On 7 May 1949 the John Lewis Partnership’s house newspaper, the Gazette, carried a report that Colin Thornton-Kemsley, described elsewhere as the Partnership’s Director of Public Relations, who was also a National Liberal MP (effectively a Conservative), had proposed to the Central Management of the John Lewis Partnership that ‘all present Partners and future applicants for membership of the Partnership be required to sign a declaration that they are neither members of the Communist Party, nor in sympathy with the doctrines of that Party.’
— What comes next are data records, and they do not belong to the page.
Organism: Daucus carota
Source: MapMan bin assignment (PLAZA 5.0)

Genes assigned to this bin (3):
- DCAR_005653
- DCAR_011045
- DCAR_023806

MapMan bin: Protein modification > targeting peptide maturation > mitochondrion > MPP mitochondrial signal peptidase heterodimer > subunit beta
Identifier: 18.11.2.2.2
Parent terms: is a Protein modification > targeting peptide maturation > mitochondrion > MPP mitochondrial signal peptidase heterodimer
A KEGG organism pathway
Organism: Pampinifervens florentissimum (Prokaryotes > Bacteria > Aquificota > Pampinifervens)
Only part of this genome's gene assignments is listed here.

Reactions
4-(Cytidine 5'-diphospho)-2-C-methyl-D-erythritol => 2-Phospho-4-(cytidine 5'-diphospho)-2-C-methyl-D-erythritol. 4-(Cytidine 5'-diphospho)-2-C-methyl-D-erythritol + ATP <=> 2-Phospho-4-(cytidine 5'-diphospho)-2-C-methyl-D-erythritol + ADP (R05634, EC 2.7.1.148). Catalysed by 4-diphosphocytidyl-2-C-methyl-D-erythritol kinase: ispE (G3M65_01060).
2-Phospho-4-(cytidine 5'-diphospho)-2-C-methyl-D-erythritol => 2-C-Methyl-D-erythritol 2,4-cyclodiphosphate. 2-Phospho-4-(cytidine 5'-diphospho)-2-C-methyl-D-erythritol <=> 2-C-Methyl-D-erythritol 2,4-cyclodiphosphate + CMP (R05637, EC 4.6.1.12). Catalysed by 2-C-methyl-D-erythritol 2,4-cyclodiphosphate synthase: ispF (G3M65_09930).
2-C-Methyl-D-erythritol 2,4-cyclodiphosphate => 1-Hydroxy-2-methyl-2-butenyl 4-diphosphate. 2-C-Methyl-D-erythritol 2,4-cyclodiphosphate + 2 Reduced ferredoxin <=> 1-Hydroxy-2-methyl-2-butenyl 4-diphosphate + H2O + 2 Oxidized ferredoxin (R08689, EC 1.17.7.1). Catalysed by (E)-4-hydroxy-3-methylbut-2-enyl-diphosphate synthase: ispG (G3M65_10320).
2-C-Methyl-D-erythritol 2,4-cyclodiphosphate => 1-Hydroxy-2-methyl-2-butenyl 4-diphosphate. 1-Hydroxy-2-methyl-2-butenyl 4-diphosphate + H2O + Oxidized flavodoxin <=> 2-C-Methyl-D-erythritol 2,4-cyclodiphosphate + Reduced flavodoxin (R10859, EC 1.17.7.3). Catalysed by (E)-4-hydroxy-3-methylbut-2-enyl-diphosphate synthase: ispG.
trans,trans-Farnesyl diphosphate => di-trans,poly-cis-Undecaprenyl diphosphate. trans,trans-Farnesyl diphosphate + 8 Isopentenyl diphosphate <=> di-trans,poly-cis-Undecaprenyl diphosphate + 8 Diphosphate (R06447, EC 2.5.1.31). Catalysed by undecaprenyl diphosphate synthase: uppS (G3M65_00995).

This pathway is Terpenoid backbone biosynthesis - Pampinifervens florentissimum.
KEGG pathway pflo00900
Class: Metabolism > Metabolism of terpenoids and polyketides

There were, in 1949, two democratically-elected Communist MPs in the House of Commons. The John Lewis Partnership would effectively have been saying that someone who was acceptable as an MP, involved in issues of national security and finance, would not have been an acceptable person to sell buttons in a John Lewis shop.

The proposal raised some interesting ethical debates. It was democratically discussed within the business, but anyone who was blacklisted could have lost their job. This might have applied to someone who voted for one of the democratically-elected Communist MPs, as that voter presumably could have been deemed to be sympathetic to the Communist Party’s doctrines. Looked at another way, workers would have been put under pressure about how they voted, on pain of losing their job if it became known that they voted for certain candidates.

Viscount Stansgate raised the matter in the House of Lords and, from the evidence I have seen, the proposal never seems to have been implemented.

At least the John Lewis Partnership was open and democratic about its proposal and all partners had an opportunity to express their opinion.

Never knowingly underhand!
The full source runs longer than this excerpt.